Work required: Report each line from the data below that holds the word "beta".

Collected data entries
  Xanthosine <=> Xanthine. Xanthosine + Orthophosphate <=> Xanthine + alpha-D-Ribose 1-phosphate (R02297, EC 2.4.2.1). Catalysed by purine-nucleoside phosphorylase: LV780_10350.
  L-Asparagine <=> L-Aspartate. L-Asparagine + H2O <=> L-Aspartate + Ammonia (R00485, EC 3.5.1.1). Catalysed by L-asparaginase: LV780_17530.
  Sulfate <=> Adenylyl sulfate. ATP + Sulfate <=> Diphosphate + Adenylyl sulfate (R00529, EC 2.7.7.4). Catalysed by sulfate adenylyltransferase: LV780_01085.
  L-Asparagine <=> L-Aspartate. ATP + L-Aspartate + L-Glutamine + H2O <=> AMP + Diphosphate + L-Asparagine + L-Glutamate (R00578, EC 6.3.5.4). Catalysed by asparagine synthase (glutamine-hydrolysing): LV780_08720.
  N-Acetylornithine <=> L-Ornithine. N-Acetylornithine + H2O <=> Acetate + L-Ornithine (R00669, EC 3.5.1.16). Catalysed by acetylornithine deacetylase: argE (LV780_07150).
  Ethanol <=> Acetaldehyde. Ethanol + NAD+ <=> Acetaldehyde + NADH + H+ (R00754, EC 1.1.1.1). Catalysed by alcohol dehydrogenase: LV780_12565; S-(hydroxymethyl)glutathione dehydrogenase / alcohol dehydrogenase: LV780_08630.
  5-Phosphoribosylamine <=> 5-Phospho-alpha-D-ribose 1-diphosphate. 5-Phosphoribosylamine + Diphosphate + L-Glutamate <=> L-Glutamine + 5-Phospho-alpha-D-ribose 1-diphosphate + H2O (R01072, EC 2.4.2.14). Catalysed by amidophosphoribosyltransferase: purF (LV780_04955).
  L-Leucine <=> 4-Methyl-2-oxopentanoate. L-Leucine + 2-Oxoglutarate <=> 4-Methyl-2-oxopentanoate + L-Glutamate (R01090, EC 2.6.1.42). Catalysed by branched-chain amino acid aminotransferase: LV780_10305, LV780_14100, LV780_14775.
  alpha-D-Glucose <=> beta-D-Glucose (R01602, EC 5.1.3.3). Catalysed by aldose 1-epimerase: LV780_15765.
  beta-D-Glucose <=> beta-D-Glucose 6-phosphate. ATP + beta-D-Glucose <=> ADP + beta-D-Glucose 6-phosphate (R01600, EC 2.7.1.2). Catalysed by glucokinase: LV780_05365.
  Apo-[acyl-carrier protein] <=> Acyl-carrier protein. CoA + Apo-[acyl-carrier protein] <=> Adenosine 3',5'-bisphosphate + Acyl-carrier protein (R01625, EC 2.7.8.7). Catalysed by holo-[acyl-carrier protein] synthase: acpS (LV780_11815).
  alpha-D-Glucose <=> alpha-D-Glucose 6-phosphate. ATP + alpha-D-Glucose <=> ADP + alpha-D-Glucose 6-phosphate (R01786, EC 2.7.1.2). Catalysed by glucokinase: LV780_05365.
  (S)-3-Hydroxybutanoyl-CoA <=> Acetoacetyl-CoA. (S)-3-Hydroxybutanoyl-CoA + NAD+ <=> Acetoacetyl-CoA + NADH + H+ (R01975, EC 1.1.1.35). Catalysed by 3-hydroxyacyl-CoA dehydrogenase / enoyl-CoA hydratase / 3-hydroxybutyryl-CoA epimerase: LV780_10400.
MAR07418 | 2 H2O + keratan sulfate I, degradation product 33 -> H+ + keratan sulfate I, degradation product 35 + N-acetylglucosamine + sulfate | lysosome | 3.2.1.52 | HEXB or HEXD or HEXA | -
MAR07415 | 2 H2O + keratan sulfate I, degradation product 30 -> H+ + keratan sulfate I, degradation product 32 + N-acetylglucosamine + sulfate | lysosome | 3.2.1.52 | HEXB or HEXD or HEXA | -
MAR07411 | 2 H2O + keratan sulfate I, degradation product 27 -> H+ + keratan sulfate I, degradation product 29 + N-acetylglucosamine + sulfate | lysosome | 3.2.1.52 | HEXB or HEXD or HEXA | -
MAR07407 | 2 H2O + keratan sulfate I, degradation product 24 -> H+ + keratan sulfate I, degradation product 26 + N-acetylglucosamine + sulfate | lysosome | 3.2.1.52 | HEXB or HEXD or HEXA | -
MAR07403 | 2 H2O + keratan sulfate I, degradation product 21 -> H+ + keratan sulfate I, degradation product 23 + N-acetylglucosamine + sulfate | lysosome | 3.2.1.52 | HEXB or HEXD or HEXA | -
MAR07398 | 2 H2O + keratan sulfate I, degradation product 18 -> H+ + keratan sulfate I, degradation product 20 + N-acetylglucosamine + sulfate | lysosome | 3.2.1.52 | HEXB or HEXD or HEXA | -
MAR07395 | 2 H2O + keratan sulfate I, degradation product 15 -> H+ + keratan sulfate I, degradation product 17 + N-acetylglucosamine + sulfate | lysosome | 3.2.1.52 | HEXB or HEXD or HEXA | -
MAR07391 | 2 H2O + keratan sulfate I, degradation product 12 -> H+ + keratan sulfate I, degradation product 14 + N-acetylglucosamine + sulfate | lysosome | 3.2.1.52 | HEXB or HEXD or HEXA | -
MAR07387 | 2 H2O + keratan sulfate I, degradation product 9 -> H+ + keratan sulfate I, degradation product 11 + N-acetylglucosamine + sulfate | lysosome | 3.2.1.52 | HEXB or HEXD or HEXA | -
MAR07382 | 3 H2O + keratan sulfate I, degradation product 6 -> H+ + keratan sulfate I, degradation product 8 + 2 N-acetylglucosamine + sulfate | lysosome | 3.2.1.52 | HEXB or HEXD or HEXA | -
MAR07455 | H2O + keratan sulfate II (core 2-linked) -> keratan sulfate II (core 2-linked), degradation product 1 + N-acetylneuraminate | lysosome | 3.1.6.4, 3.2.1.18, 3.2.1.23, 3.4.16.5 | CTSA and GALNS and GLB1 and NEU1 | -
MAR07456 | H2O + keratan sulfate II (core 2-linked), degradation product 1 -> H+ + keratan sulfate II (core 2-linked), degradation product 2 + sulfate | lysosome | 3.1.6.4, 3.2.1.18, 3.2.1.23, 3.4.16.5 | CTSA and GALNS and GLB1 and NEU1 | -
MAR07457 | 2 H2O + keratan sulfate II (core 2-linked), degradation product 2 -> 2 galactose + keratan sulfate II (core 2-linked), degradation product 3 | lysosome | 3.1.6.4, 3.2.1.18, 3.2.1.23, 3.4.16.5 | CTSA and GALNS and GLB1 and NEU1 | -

Exercise answer:
  alpha-D-Glucose <=> beta-D-Glucose (R01602, EC 5.1.3.3). Catalysed by aldose 1-epimerase: LV780_15765.
  beta-D-Glucose <=> beta-D-Glucose 6-phosphate. ATP + beta-D-Glucose <=> ADP + beta-D-Glucose 6-phosphate (R01600, EC 2.7.1.2). Catalysed by glucokinase: LV780_05365.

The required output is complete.